The series also gained pre-publication attention when Millar auctioned the right to name the main policeman character, something he had done with Kick-Ass. The winning bid was $8,500 and, as with the previous auction, proceeds went to the charity run by Mark Millar's brother Dr. Bobby Millar which helps children with special needs. It proved so successful that the real name of the main supervillain character was also auctioned off, with the winner, Matthew Anderson, seeing Nemesis' civilian name be named after himself.

In 2017, a one-shot, Nemesis: We are Nemesis, written by Steve Lawrence and illustrated by Marcelo Salazo, was published by Image Comics as part of the Millarworld New Talent Annual 2017, an anthology annual consisting of one-shot specials containing winning entries from the online contest for up-and-coming creators held by Millar in 2016. Set during the events of Nemesis, the story is told from the perspective of one of Nemesis' followers.

A follow-up miniseries, titled Nemesis: Reloaded, launched in January 2023 with Jorge Jimenez serving as artist, with the series serving as a soft reboot of the character, helping to better integrate the character into the greater Millarworld shared universe, with a new Matthew "Nemesis" Anderson being trained by Wesley "The Killer II" Gibson. Following the conclusion of Reloaded, Nemesis then appeared in Big Game, a crossover with every Millarworld property illustrated by Pepe Larraz in July the same year. Two new Nemesis titles were published by Dark Horse Comics: Nemesis: Rogues' Gallery, written by Millar with Valerio Giangiordano serving as artist, was released from 2024 to 2025, and a fourth series written by Millar, Nemesis: Forever, was released from 2025 to 2026.

==Plot synopsis==
The supervillain Nemesis destroys a building in Tokyo, killing a SWAT team and a police inspector. In Washington, D.C., the FBI informs metro police Chief Inspector Blake Morrow that Nemesis is targeting him next. He is given a card reading "Blake Morrow, March 12th at midnight, Flatline still counts". Morrow has his family put in protective custody. Nemesis hijacks Air Force One over the District of Columbia, taking the United States president hostage and crashing the plane into Washington D.C., killing hundreds. Nemesis makes an international broadcast, revealing the President hostage in front of him.
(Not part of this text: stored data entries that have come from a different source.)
26. ATP:D-fructose-6-phosphate 1-phosphotransferase (MNXR39694_i), EC 2.7.1.11
   H(+) + D-fructofuranose 1,6-bisphosphate(4-) + ADP <-> ATP + beta-D-fructofuranose 6-phosphate(2-)  (intracellular)
   Genes: BC1003_4739 or BC1003_2666 or BC1003_5442 or MetaCyc_GBXV_4814_MONOMER

27. D-Fructose-1,6-bisphosphate 1-phosphohydrolase (MNXR39683_i), EC 3.1.3.11
   H2O + D-fructofuranose 1,6-bisphosphate(4-) <-> beta-D-fructofuranose 6-phosphate(2-) + phosphate  (intracellular)
   Genes: BC1003_2666 or BC1003_5442 or BC1003_4739 or MetaCyc_GBXV_5517_MONOMER or MetaCyc_GBXV_2710_MONOMER

28. alpha-D-Glucose 6-phosphate ketol-isomerase (MNXR35757_i), EC 5.3.1.9
   beta-D-fructofuranose 6-phosphate(2-) <-> alpha-D-glucose 6-phosphate(2-)  (intracellular)
   Genes: BC1003_1630 or MetaCyc_GBXV_1656_MONOMER

29. alpha-D-Glucose 1-phosphate 1,6-phosphomutase (MNXR34277_i), EC 5.4.2.10, 5.4.2.2, 5.4.2.5, 5.4.2.6, 5.4.2.8
   alpha-D-glucose 6-phosphate(2-) <-> alpha-D-glucose 1-phosphate(2-)  (intracellular)
   Genes: BC1003_0802 or MetaCyc_GBXV_807_MONOMER

30. alpha-D-Glucose 6-phosphate ketol-isomerase (MNXR6501_i), EC 5.1.3.15, 5.3.1.9
   alpha-D-glucose 6-phosphate(2-) <-> beta-D-glucose 6-phosphate(2-)  (intracellular)
   Genes: BC1003_1630

31. D-glucose-6-phosphate aldose-ketose-isomerase (MNXR31472_i), EC 5.3.1.9
   beta-D-fructofuranose 6-phosphate(2-) <-> beta-D-glucose 6-phosphate(2-)  (intracellular)
   Genes: BC1003_1630 or MetaCyc_GBXV_1656_MONOMER

32. ATP:beta-D-glucose 6-phosphotransferase (MNXR5673_i), EC 2.7.1.1, 2.7.1.2
   H(+) + beta-D-glucose 6-phosphate(2-) + ADP <-> beta-D-glucose + ATP  (intracellular)
   Genes: BC1003_0884 or BC1003_4794 or MetaCyc_GBXV_890_MONOMER

33. D-glucose 1-epimerase (MNXR6549_i), EC 5.1.3.3
   beta-D-glucose <-> alpha-D-glucose  (intracellular)
   Genes: BC1003_4429 or MetaCyc_GBXV_2485_MONOMER or MetaCyc_GBXV_3032_MONOMER or MetaCyc_GBXV_4504_MONOMER

34. ATP:alpha-D-glucose 6-phosphotransferase (MNXR14890_i), EC 2.7.1.1, 2.7.1.2
   H(+) + alpha-D-glucose 6-phosphate(2-) + ADP <-> ATP + alpha-D-glucose  (intracellular)
   Genes: BC1003_0884 or BC1003_4794

35. Polyphosphate:D-glucose 6-phosphotransferase (MNXR14977_i), EC 2.7.1.63
   an oligophosphate + alpha-D-glucose <-> an oligophosphate + alpha-D-glucose 6-phosphate(2-)  (intracellular)
   Genes: BC1003_4794 or BC1003_0884

36. Polyphosphate:D-glucose 6-phosphotransferase (MNXR14975_i), EC 2.7.1.63
   beta-D-glucose + an oligophosphate <-> an oligophosphate + beta-D-glucose 6-phosphate(2-)  (intracellular)
   Genes: BC1003_4794 or BC1003_0884

37. ADP:D-glucose 6-phosphotransferase (MNXR18585_i), EC 2.7.1.147
   H(+) + AMP + beta-D-glucose 6-phosphate(2-) <-> beta-D-glucose + ADP  (intracellular)
   Genes: BC1003_0884 or BC1003_4794

38. alpha-D-Glucose 6-phosphate phosphohydrolase (MNXR14892_i), EC 3.1.3.9
   H2O + alpha-D-glucose 6-phosphate(2-) <-> phosphate + alpha-D-glucose  (intracellular)
   Genes: BC1003_0884 or BC1003_4794

39. ADP:D-glucose 6-phosphotransferase (MNXR18584_i), EC 2.7.1.147
   H(+) + AMP + alpha-D-glucose 6-phosphate(2-) <-> ADP + alpha-D-glucose  (intracellular)
   Genes: BC1003_0884 or BC1003_4794

40. ADP:D-fructose-6-phosphate 1-phosphotransferase (MNXR39702_i), EC 2.7.1.146
   H(+) + AMP + D-fructofuranose 1,6-bisphosphate(4-) <-> ADP + beta-D-fructofuranose 6-phosphate(2-)  (intracellular)
   Genes: BC1003_2666 or BC1003_4739 or BC1003_5442

41. ATP:3-phospho-D-glycerate 1-phosphotransferase (MNXR4189_i), EC 2.7.2.3
   3-phosphonato-D-glyceroyl phosphate(4-) + ADP <-> 3-phospho-D-glycerate + ATP  (intracellular)
   Genes: BC1003_2863 or MetaCyc_GBXV_2913_MONOMER

Genes: BC1003_2861, BC1003_3693, BC1003_5445, MetaCyc_GBXV_2911_MONOMER, MetaCyc_GBXV_3762_MONOMER, MetaCyc_GBXV_5520_MONOMER, BC1003_0049, BC1003_0925, BC1003_1806, BC1003_2073, BC1003_3511, BC1003_4170, BC1003_4336, BC1003_4459, BC1003_5011, MetaCyc_GBXV_4239_MONOMER, MetaCyc_GBXV_4317_MONOMER, MetaCyc_GBXV_4360_MONOMER, MetaCyc_GBXV_4405_MONOMER, MetaCyc_GBXV_4534_MONOMER, MetaCyc_GBXV_5086_MONOMER, MetaCyc_GBXV_5163_MONOMER, MetaCyc_GBXV_5557_MONOMER, MetaCyc_GBXV_5768_MONOMER, MetaCyc_GBXV_49_MONOMER, MetaCyc_GBXV_633_MONOMER, MetaCyc_GBXV_932_MONOMER, MetaCyc_GBXV_1040_MONOMER, MetaCyc_GBXV_1072_MONOMER, MetaCyc_GBXV_1726_MONOMER, MetaCyc_GBXV_1832_MONOMER, MetaCyc_GBXV_1843_MONOMER, MetaCyc_GBXV_1934_MONOMER, MetaCyc_GBXV_2099_MONOMER, MetaCyc_GBXV_3391_MONOMER, MetaCyc_GBXV_3580_MONOMER, BC1003_2132, BC1003_2837, BC1003_4486, BC1003_4927, BC1003_5367, BC1003_4493, MetaCyc_GBXV_4561_MONOMER, BC1003_1153, BC1003_2098, BC1003_2099, BC1003_3519, BC1003_1031, BC1003_2334, BC1003_2335, BC1003_3429, BC1003_4300, BC1003_1154, BC1003_1155, BC1003_1987, BC1003_2097, BC1003_5962, MetaCyc_GBXV_2125_MONOMER, BC1003_2862, BC1003_1201, BC1003_1305, BC1003_4738, MetaCyc_GBXV_2912_MONOMER, BC1003_1185, MetaCyc_GBXV_1196_MONOMER, BC1003_0268, BC1003_2294, BC1003_2929, MetaCyc_GBXV_4488_MONOMER, MetaCyc_GBXV_271_MONOMER, MetaCyc_GBXV_1188_MONOMER, MetaCyc_GBXV_2326_MONOMER, MetaCyc_GBXV_2980_MONOMER, BC1003_2967, MetaCyc_GBXV_3019_MONOMER, BC1003_2322, MetaCyc_GBXV_2355_MONOMER, BC1003_4739, BC1003_2666, BC1003_5442, MetaCyc_GBXV_4814_MONOMER, MetaCyc_GBXV_5517_MONOMER, MetaCyc_GBXV_2710_MONOMER, BC1003_1630, MetaCyc_GBXV_1656_MONOMER, BC1003_0802, MetaCyc_GBXV_807_MONOMER, BC1003_0884, BC1003_4794, MetaCyc_GBXV_890_MONOMER, BC1003_4429, MetaCyc_GBXV_2485_MONOMER, MetaCyc_GBXV_3032_MONOMER, MetaCyc_GBXV_4504_MONOMER, BC1003_1988, BC1003_1989, BC1003_5052, BC1003_2863, MetaCyc_GBXV_2913_MONOMER, BC1003_0065, BC1003_0917, MetaCyc_GBXV_66_MONOMER, MetaCyc_GBXV_924_MONOMER, BC1003_2250, BC1003_5574, MetaCyc_GBXV_2277_MONOMER, BC1003_3559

Nemesis reveals to his henchmen that his real name is Matt Anderson, and his father had committed suicide after Morrow tried to imprison him for hunting runaway teenagers with his rich friends. Bored of good behaviour and less excitement, Anderson travelled the world to learn the ways of crime, hoping to fulfil his mother's dying wish to have Morrow killed.

Nemesis kills twenty-thousand people at the Pentagon using poison gas while Morrow is there but Morrow and his partner Stuart survive. Nemesis appears in front of them and Morrow and Stuart fire, but Nemesis is behind bullet-proof glass. He reveals he put the antidote in their morning coffee in order to taunt Morrow about the inspector's projected March 12 death. Police capture Nemesis, who claims he allowed himself to be caught. Nemesis' henchmen have already infiltrated the prison. Nemesis breaks free, kills 97 guards with his bare hands, and frees the inmates, and then destroys the prison. He kidnaps Morrow's children, forcing Morrow to reveal secrets: his wife had an affair; his son is gay; and his daughter had a secret abortion. All of these secrets were kept from him as Morrow is a devoted Catholic. Nemesis releases the children but he has artificially inseminated Morrow's daughter with the son's sperm, with her womb rigged to collapse if an abortion is attempted. An enraged Morrow eventually believes he has discovered Nemesis' hideout and arrives there with a police team, only to find it is a trap. The house explodes, knocking Morrow unconscious. When Morrow awakens, Nemesis reveals that Stuart has been working for him. Stuart reveals Nemesis promised to pay him $10 million for his work and tells Morrow that Nemesis' henchmen retire after every job. Nemesis shoots and kills Stuart and jokingly says: "Well, that's one way of putting it". Nemesis reveals that his "Matthew Anderson" story was made up: he is simply rich and bored, creating death and havoc for his own amusement. The real Matthew Anderson died in an Indian whorehouse, after squandering his inheritance.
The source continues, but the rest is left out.